One subsystem of Lactobacillus casei CRF28 (Tjmoutinho/Lactobacillus), a genome-scale metabolic model of Lacticaseibacillus casei CRF28: 112 reactions and 127 genes.
The model file names no subsystems; reactions are grouped by the subsystem or pathway that their identifiers have in BiGG, VMH, KEGG or MetaCyc.

1. hydrogenase (ubiquinone-8: 2 protons), EC 1.18.99.1
   2 H+ [cytosol] + H2 [cytosol] + Ubiquinone-8 [cytosol] -> 2 H+ [extracellular] + Ubiquinol-8 [cytosol]
   Genes: 1051654_._3_._peg_._1796 or 1051654_._3_._peg_._886 or 1051654_._3_._peg_._887

2. L-methionine R-oxide transport via ABC system
   H2O [cytosol] + ATP [cytosol] + L-methionine R-oxide [extracellular] -> ADP [cytosol] + Phosphate [cytosol] + H+ [cytosol] + L-methionine R-oxide [cytosol]
   Genes: (1051654_._3_._peg_._1092 or 1051654_._3_._peg_._1093 or 1051654_._3_._peg_._307) and 1051654_._3_._peg_._1095

3. Lead (Pb+2) ABC transporter
   H2O [cytosol] + ATP [cytosol] + Pb [cytosol] -> ADP [cytosol] + Phosphate [cytosol] + H+ [cytosol] + Pb [extracellular]
   Genes: 1051654_._3_._peg_._1700 or 1051654_._3_._peg_._25 or 1051654_._3_._peg_._76

4. glycine transport in/out via proton symport, EC 2.A.3.1.-
   Glycine [extracellular] + H+ [extracellular] <-> Glycine [cytosol] + H+ [cytosol]
   Genes: 1051654_._3_._peg_._969

5. oligopeptide-transporting ATPase, EC 3.6.3.23, 3.A.1.5.-
   H2O [cytosol] + ATP [cytosol] + L-alanylglycine [extracellular] -> ADP [cytosol] + Phosphate [cytosol] + H+ [cytosol] + L-alanylglycine [cytosol]
   Genes: (1051654_._3_._peg_._1555 or 1051654_._3_._peg_._1981 or 1051654_._3_._peg_._2216) or (1051654_._3_._peg_._1553 or 1051654_._3_._peg_._1985 or 1051654_._3_._peg_._2218) or (1051654_._3_._peg_._1556 or 1051654_._3_._peg_._1982 or 1051654_._3_._peg_._1983 or 1051654_._3_._peg_._2217) or (1051654_._3_._peg_._1122 or 1051654_._3_._peg_._1123 or 1051654_._3_._peg_._140 or 1051654_._3_._peg_._1552 or 1051654_._3_._peg_._190 or 1051654_._3_._peg_._2220 or 1051654_._3_._peg_._2983)

6. Dipeptide transport via ABC system (ala-thr), EC 3.A.1.5.-
   H2O [cytosol] + ATP [cytosol] + ala-L-Thr-L [extracellular] -> ADP [cytosol] + Phosphate [cytosol] + H+ [cytosol] + ala-L-Thr-L [cytosol]
   Genes: (1051654_._3_._peg_._1555 or 1051654_._3_._peg_._1981 or 1051654_._3_._peg_._2216) or (1051654_._3_._peg_._1553 or 1051654_._3_._peg_._1985 or 1051654_._3_._peg_._2218) or (1051654_._3_._peg_._1556 or 1051654_._3_._peg_._1982 or 1051654_._3_._peg_._1983 or 1051654_._3_._peg_._2217) or (1051654_._3_._peg_._1122 or 1051654_._3_._peg_._1123 or 1051654_._3_._peg_._140 or 1051654_._3_._peg_._1552 or 1051654_._3_._peg_._190 or 1051654_._3_._peg_._2220 or 1051654_._3_._peg_._2983)

7. Dipeptide transport via ABC system (ala-glu), EC 3.A.1.5.-
   H2O [cytosol] + ATP [cytosol] + ala-L-glu-L [extracellular] -> ADP [cytosol] + Phosphate [cytosol] + H+ [cytosol] + ala-L-glu-L [cytosol]
   Genes: (1051654_._3_._peg_._1555 or 1051654_._3_._peg_._1981 or 1051654_._3_._peg_._2216) or (1051654_._3_._peg_._1553 or 1051654_._3_._peg_._1985 or 1051654_._3_._peg_._2218) or (1051654_._3_._peg_._1556 or 1051654_._3_._peg_._1982 or 1051654_._3_._peg_._1983 or 1051654_._3_._peg_._2217) or (1051654_._3_._peg_._1122 or 1051654_._3_._peg_._1123 or 1051654_._3_._peg_._140 or 1051654_._3_._peg_._1552 or 1051654_._3_._peg_._190 or 1051654_._3_._peg_._2220 or 1051654_._3_._peg_._2983)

□ □ □

Which of the lines above include the word "oxide"? List those lines.

→ **Solution to this problem**
2. L-methionine R-oxide transport via ABC system
   H2O [cytosol] + ATP [cytosol] + L-methionine R-oxide [extracellular] -> ADP [cytosol] + Phosphate [cytosol] + H+ [cytosol] + L-methionine R-oxide [cytosol]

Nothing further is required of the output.